Coquimbo, 20 de octubre de 2019 

“Estamos en guerra contra un enemigo poderoso” afirmaba Sebastian Piñera en cadena nacional desde la Guarnición Santiago del Ejercito, atribuyéndole a la revuelta social que en esos días iniciaba su trayectoria las características propias de una “organización criminal”. Aproximadamente tres horas después de aquel discurso que marcaría un precedente histórico respecto a la sistemática violación de los Derechos Humanos por parte de las Fuerzas Armadas y de Orden, Kevin Gómez era cobardemente asesinado por Cristian Care Care, quien le propinó un disparo por la espalda con su escopeta calibre 12 mm. 

La paranoia de la guerra: Muerte por acción de agentes del Estado.

“Vestía un polerón con cierre color gris, levantó ambas manos con un bulto que no logré precisar qué era… circunstancia en que sentí que me iba a agredir a mí o al equipo, por lo que efectué un disparo con mi escopeta marca Ryot repetidora calibre 12 mm, en dirección a dicho sujeto y al suelo”. Esta fue parte de la declaración del imputado del homicidio de Kevin, en un intento por justificar su ataque mediante la absurda argumentación de que un joven desarmado alzando ambas manos le significó un peligro inminente. 

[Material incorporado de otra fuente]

Peptidyl-diphthamide biosynthesis in Edhazardia aedis USNM 41457

Class: Protein modification. Proteins placed by automatic annotation (unreviewed entries).

Member: 2-(3-amino-3-carboxypropyl)histidine synthase (EC 2.5.1.108). Genes: EDEG_02019 (J8ZVH7)
  L-histidyl-[translation elongation factor 2] + S-adenosyl-L-methionine = 2-[(3S)-amino-3-carboxypropyl]-L-histidyl-[translation elongation factor 2] + S-methyl-5'-thioadenosine + H(+) [RHEA:36783]
Member: diphthine methyl ester synthase (EC 2.1.1.314). Genes: EDEG_03867 (J9DJR8)
  2-[(3S)-amino-3-carboxypropyl]-L-histidyl-[translation elongation factor 2] + 4 S-adenosyl-L-methionine = diphthine methyl ester-[translation elongation factor 2] + 4 S-adenosyl-L-homocysteine + 3 H(+) [RHEA:42652]
Member. Genes: EDEG_00783 (J8ZZQ5)
  2 [3Fe-4S](0)-[protein] + 2 Fe(2+)-[Dph3] + NADH = 2 [4Fe-4S](1+)-[protein] + 2 [Dph3] + NAD(+) + H(+) [RHEA:71239]
  [3Fe-4S](1+)-[protein] + Fe(2+)-[Dph3] = [3Fe-4S](0)-[protein] + Fe(3+)-[Dph3] [RHEA:71235]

La desesperación de su familia

“Kevin Gómez: Desaparecido desde ayer, después de los disturbios de La Polar. Por favor llamar o hablar en privado” Así se iniciaba la madrugada del 21 de octubre de 2019, la intensa búsqueda de Kevin por parte de sus familiares y amigos.  Victor, hermano de Kevin, lo buscó infructuosamente por comisarías, hospitales e incluso la morgue, para terminar interponiendo una denuncia por presunta desgracia, hecho por el cual fue llamado a identificar un fallecido NN. Era él, el NN ahora es Kévin Gómez: Causa de muerte: “Herida Tóraco Pulmonar por arma de fuego/ sin salida de proyectiles/ homicidio”.

19 de noviembre de 2021: Reconstitución de escena

A 13 meses del homicidio, el autor confeso aún permanece en prisión preventiva pues las diligencias de investigación todavía no concluyen. Así, siendo aproximadamente las 22 hrs. Inició el proceso de reconstitución de escena del homicidio de Kevin, por lo que familiares y amigos se reunieron para presenciar uno de los episodios que quedará en la memoria de la ciudad de Coquimbo y su gente que lucha, el momento exacto en que Kevin es abatido por la indiscriminada acción del cabo 2° del Ejército, quien estuvo presente y a metros de la familia de su víctima, dando declaraciones  y participando de la reconstitución de los hechos. 

Cristian Care Care se convirtió en el primer militar detenido por homicidio simple durante el Estado de Emergencia, sin embargo aún no recibe una condena por su crimen, situación que evidentemente mantiene a la familia de Kevin en permanente tensión y decepción frente al proceso, del cual no esperan más que una justa condena.

La lucha continúa: libertad para nuestros presos, justicia por nuestros muertos

La antigua Plaza de las Américas, epicentro de las marchas en Coquimbo desde el inicio del estallido social y sector preferido para las asambleas territoriales, fue renombrada el día 21 de octubre de 2019 como “plaza de la Revolución Kevin Gómez”, quien tal como Romario Veloz en La Serena, fue asesinado por un agente del Estado en cumplimiento de funciones en un Chile que viola los Derechos Humanos impunemente y cuyas Fuerzas Armadas y de Orden Público suman en la actualidad 31 muertos y más de 5.558 denuncias por violaciones de DD.HH, cifras que lamentablemente van en aumento. 

Kevin Gómez fue un hijo, hermano, padre, amigo y compañero asesinado por levantar las manos frente a un camión militar del escuadrón de guerra que Piñera mandó a las calles. El responsable del asesinato de Kevin no es solamente quien apretó el gatillo, sino toda la estructura jerárquica que estuvo por sobre ese cabo del Ejército, quienes desde los inicios de la Revuelta Popular han hecho uso desmedido de la fuerza represiva de forma desproporcionada y abiertamente abusiva. 

Para construir el Chile digno que tanto anhelaron las calles no bastaba con despertar, también es necesario no volverse a dormir. No más presos por luchar, no más muertos a manos de agentes del Estado. Mantener viva nuestra memoria es un acto político necesario para cambiar la historia.